● Exercise prompt
Using the entries that follow, please report how many lines contain the word "leukotriene", with no other words.

┌──

- butyrate [extracellular] + L-lactate [cytosol] => butyrate [cytosol] + L-lactate [extracellular]. MAR06048, encoded by SLC16A8 or SLC16A6 or SLC16A7 or SLC16A3 or SLC16A1 or SLC16A4 or SLC16A5. PMID 12739169. Closed in the default model.
- butyrate [cytosol] + H+ [cytosol] <=> H+ [mitochondria] + butyrate [mitochondria]. Butyrate Mitochondrial Transport via Proton Symport, Reversible, encoded by SLC16A1.
- butyrate [extracellular] + H+ [extracellular] <=> butyrate [cytosol] + H+ [cytosol]. Butyrate Transport via Proton Symport, Reversible, encoded by SLC16A1. PMID 10510291, 11827462, 12739169, 7835905, 8476015, 9508842, 9649795, 9824713.
- H+ [extracellular] + L-lactate [extracellular] => H+ [cytosol] + L-lactate [cytosol]. MAR05998, encoded by SLC16A8 or SLC16A6 or SLC16A7 or SLC16A3 or SLC16A1 or SLC16A4 or SLC16A5. PMID 12739169, 18305372. Closed in the default model.
- L-lactate [cytosol] + pyruvate [extracellular] => L-lactate [extracellular] + pyruvate [cytosol]. MAR06018, encoded by SLC16A8 or SLC16A6 or SLC16A7 or SLC16A3 or SLC16A1 or SLC16A4 or SLC16A5. PMID 12739169. Closed in the default model.
- 2-hydroxybutyrate [cytosol] + L-lactate [extracellular] => 2-hydroxybutyrate [extracellular] + L-lactate [cytosol]. MAR06011, encoded by SLC16A8 or SLC16A6 or SLC16A7 or SLC16A3 or SLC16A1 or SLC16A4 or SLC16A5. PMID 12739169. Closed in the default model.
- formate [extracellular] + L-lactate [cytosol] => formate [cytosol] + L-lactate [extracellular]. MAR06038, encoded by SLC16A8 or SLC16A6 or SLC16A7 or SLC16A3 or SLC16A1 or SLC16A4 or SLC16A5. PMID 12739169. Closed in the default model.
- formate [cytosol] + propanoate [extracellular] => formate [extracellular] + propanoate [cytosol]. MAR06037, encoded by SLC16A8 or SLC16A6 or SLC16A7 or SLC16A3 or SLC16A1 or SLC16A4 or SLC16A5. PMID 12739169. Closed in the default model.
- (R)-3-hydroxybutanoate [cytosol] + formate [extracellular] => (R)-3-hydroxybutanoate [extracellular] + formate [cytosol]. MAR06041, encoded by SLC16A8 or SLC16A6 or SLC16A7 or SLC16A3 or SLC16A1 or SLC16A4 or SLC16A5. PMID 12739169. Closed in the default model.
- formate [cytosol] + retinoate [extracellular] => formate [extracellular] + retinoate [cytosol]. MAR06040, encoded by SLC16A8 or SLC16A6 or SLC16A7 or SLC16A3 or SLC16A1 or SLC16A4 or SLC16A5. PMID 12739169. Closed in the default model.
- propanoate [cytosol] + retinoate [extracellular] <=> propanoate [extracellular] + retinoate [cytosol]. MAR06044, encoded by SLC16A8 or SLC16A6 or SLC16A7 or SLC16A3 or SLC16A1 or SLC16A4 or SLC16A5. PMID 12739169.
- 2-hydroxybutyrate [cytosol] + propanoate [extracellular] => 2-hydroxybutyrate [extracellular] + propanoate [cytosol]. MAR06010, encoded by SLC16A8 or SLC16A6 or SLC16A7 or SLC16A3 or SLC16A1 or SLC16A4 or SLC16A5. PMID 12739169. Closed in the default model.
- propanoate [cytosol] + pyruvate [extracellular] => propanoate [extracellular] + pyruvate [cytosol]. MAR06017, encoded by SLC16A8 or SLC16A6 or SLC16A7 or SLC16A3 or SLC16A1 or SLC16A4 or SLC16A5. PMID 12739169. Closed in the default model.
- L-lactate [cytosol] + propanoate [extracellular] => L-lactate [extracellular] + propanoate [cytosol]. MAR06042, encoded by SLC16A8 or SLC16A6 or SLC16A7 or SLC16A3 or SLC16A1 or SLC16A4 or SLC16A5. PMID 12739169. Closed in the default model.
- (R)-3-hydroxybutanoate [cytosol] + L-lactate [extracellular] => (R)-3-hydroxybutanoate [extracellular] + L-lactate [cytosol]. MAR06050, encoded by SLC16A8 or SLC16A6 or SLC16A7 or SLC16A3 or SLC16A1 or SLC16A4 or SLC16A5. PMID 12739169. Closed in the default model.
- L-lactate [cytosol] + retinoate [extracellular] => L-lactate [extracellular] + retinoate [cytosol]. MAR06049, encoded by SLC16A8 or SLC16A6 or SLC16A7 or SLC16A3 or SLC16A1 or SLC16A4 or SLC16A5. PMID 12739169. Closed in the default model.
- L-lactate [extracellular] + Na+ [extracellular] => L-lactate [cytosol] + Na+ [cytosol]. MAR08515, encoded by SLC5A8. Closed in the default model.
- L-lactate [cytosol] + urate [extracellular] => L-lactate [extracellular] + urate [cytosol]. MAR09622, encoded by SLC22A12.
- L-lactate [extracellular] + 15-Keto-Prostaglandin F2A [cytosol] <=> L-lactate [cytosol] + 15-Keto-Prostaglandin F2A [extracellular]. Transport of 15-Keto-Prostaglandin F2A, Lactate Antiport (EC 3.1.1.4), no gene assigned. PMID 11997326.
- H+ [cytosol] + L-lactate [cytosol] <=> H+ [mitochondria] + L-lactate [mitochondria]. MAR05411, encoded by SLC16A1. PMID 12811560, 18305372.
- H+ [cytosol] + L-lactate [cytosol] <=> H+ [peroxisome] + L-lactate [peroxisome]. MAR03007, encoded by SLC16A1. PMID 12739169, 18305372.
- L-lactate [peroxisome] => L-lactate [cytosol]. Lactate Transport, no gene assigned. PMID 17173541. Closed in the default model.
- L-lactate [cytosol] => L-lactate [mitochondria]. Transport of L-Lactate via Diffusion, Mitochondrial (EC 2.3.1.21), encoded by AQP9. PMID 12096044, 16126913, 9733774. Closed in the default model.
- L-lactate [extracellular] + prostaglandin A2 [cytosol] <=> L-lactate [cytosol] + prostaglandin A2 [extracellular]. Transport of Prostaglandin A2, Lactate Antiport, no gene assigned. PMID 11997326.
- L-lactate [extracellular] + prostaglandin J2 [cytosol] <=> L-lactate [cytosol] + prostaglandin J2 [extracellular]. Transport of Prostaglandin J2, Lactate Antiport, no gene assigned. PMID 11997326.
- L-lactate [extracellular] + prostaglandin E3 [cytosol] <=> L-lactate [cytosol] + prostaglandin E3 [extracellular]. Transport of Prostaglandin E3, Lactate Antiport, no gene assigned. PMID 11997326.
- 6-oxo-prostaglandin F1alpha [cytosol] + L-lactate [extracellular] <=> L-lactate [cytosol] + 6-oxo-prostaglandin F1alpha [extracellular]. Transport of 6-Oxo-Prostaglandin F1Alpha, Lactate Antiport, no gene assigned. PMID 11997326.
- 15-deoxy-PGD2 [cytosol] + L-lactate [extracellular] <=> L-lactate [cytosol] + 15-deoxy-PGD2 [extracellular]. Transport of 15-Deoxy-Pgd2, Antiport with Lactate, no gene assigned. PMID 11997326.
- glutathionyl-leukotriene C4 [cytosol] + HCO3- [cytosol] + prostaglandin E3 [extracellular] => glutathionyl-leukotriene C4 [extracellular] + HCO3- [extracellular] + prostaglandin E3 [cytosol]. MAR06193, encoded by SLCO1B1. PMID 14579113, 11076396. Closed in the default model.
- prostaglandin E3 [cytosol] => prostaglandin E3 [extracellular]. MAR06269, no gene assigned. PMID 12883891, 12856180, 11023036, 1554704, 18021224, 4553030, 793184, 8725559, 8781017, 12739169. Closed in the default model.
- HCO3- [cytosol] + prostaglandin E3 [extracellular] + S-glutathionyl-2-4-dinitrobenzene [cytosol] => HCO3- [extracellular] + prostaglandin E3 [cytosol] + S-glutathionyl-2-4-dinitrobenzene [extracellular]. MAR06194, encoded by SLCO1B1. PMID 14579113, 11076396. Closed in the default model.
- prostaglandin E3 [nucleus] <=> prostaglandin E3 [cytosol]. Transport of Prostaglandin E3, Intracellular, no gene assigned.
- HCO3- [cytosol] + prostaglandin E3 [extracellular] + S-glutathionyl-ethacrynic acid [cytosol] => HCO3- [extracellular] + prostaglandin E3 [cytosol] + S-glutathionyl-ethacrynic acid [extracellular]. MAR06195, encoded by SLCO1B1. PMID 14579113, 11076396. Closed in the default model.
- GSH [cytosol] + HCO3- [cytosol] + prostaglandin E3 [extracellular] => GSH [extracellular] + HCO3- [extracellular] + prostaglandin E3 [cytosol]. MAR06234, encoded by SLCO2A1. PMID 11076394, 11076396, 14579113. Closed in the default model.
- glutathionyl-leukotriene C4 [cytosol] + HCO3- [cytosol] + prostaglandin A2 [extracellular] => glutathionyl-leukotriene C4 [extracellular] + HCO3- [extracellular] + prostaglandin A2 [cytosol]. MAR06166, encoded by SLCO1B1. PMID 14579113, 11076396. Closed in the default model.
- prostaglandin A2 [cytosol] => prostaglandin A2 [extracellular]. MAR06260, no gene assigned. PMID 12883891, 12856180, 11023036, 1554704, 18021224, 4553030, 793184, 8725559, 8781017, 12739169. Closed in the default model.
- HCO3- [cytosol] + prostaglandin A2 [extracellular] + S-glutathionyl-2-4-dinitrobenzene [cytosol] => HCO3- [extracellular] + prostaglandin A2 [cytosol] + S-glutathionyl-2-4-dinitrobenzene [extracellular]. MAR06167, encoded by SLCO1B1. PMID 14579113, 11076396. Closed in the default model.
- HCO3- [cytosol] + prostaglandin A2 [extracellular] + S-glutathionyl-ethacrynic acid [cytosol] => HCO3- [extracellular] + prostaglandin A2 [cytosol] + S-glutathionyl-ethacrynic acid [extracellular]. MAR06168, encoded by SLCO1B1. PMID 14579113, 11076396. Closed in the default model.
- GSH [cytosol] + HCO3- [cytosol] + prostaglandin A2 [extracellular] => GSH [extracellular] + HCO3- [extracellular] + prostaglandin A2 [cytosol]. MAR06225, encoded by SLCO2A1. PMID 11076394, 11076396, 14579113. Closed in the default model.
- ATP [cytosol] + H2O [cytosol] + urate [cytosol] => ADP [cytosol] + H+ [cytosol] + Pi [cytosol] + urate [extracellular]. MAR05446, encoded by ABCC4. PMID 16586096.
- urate [extracellular] => urate [cytosol]. MAR09198, encoded by SLC2A9. Closed in the default model.
- retinoate [cytosol] => retinoate [extracellular]. MAR08721, no gene assigned. Closed in the default model.
- 2-hydroxybutyrate [cytosol] + retinoate [extracellular] => 2-hydroxybutyrate [extracellular] + retinoate [cytosol]. MAR06013, encoded by SLC16A8 or SLC16A6 or SLC16A7 or SLC16A3 or SLC16A1 or SLC16A4 or SLC16A5. PMID 12739169. Closed in the default model.
- retinoate [cytosol] => retinoate [endoplasmic reticulum]. MAR08722, no gene assigned. Closed in the default model.
- pyruvate [cytosol] + retinoate [extracellular] => pyruvate [extracellular] + retinoate [cytosol]. MAR06020, encoded by SLC16A8 or SLC16A6 or SLC16A7 or SLC16A3 or SLC16A1 or SLC16A4 or SLC16A5. PMID 12739169. Closed in the default model.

└──

● Completed task
2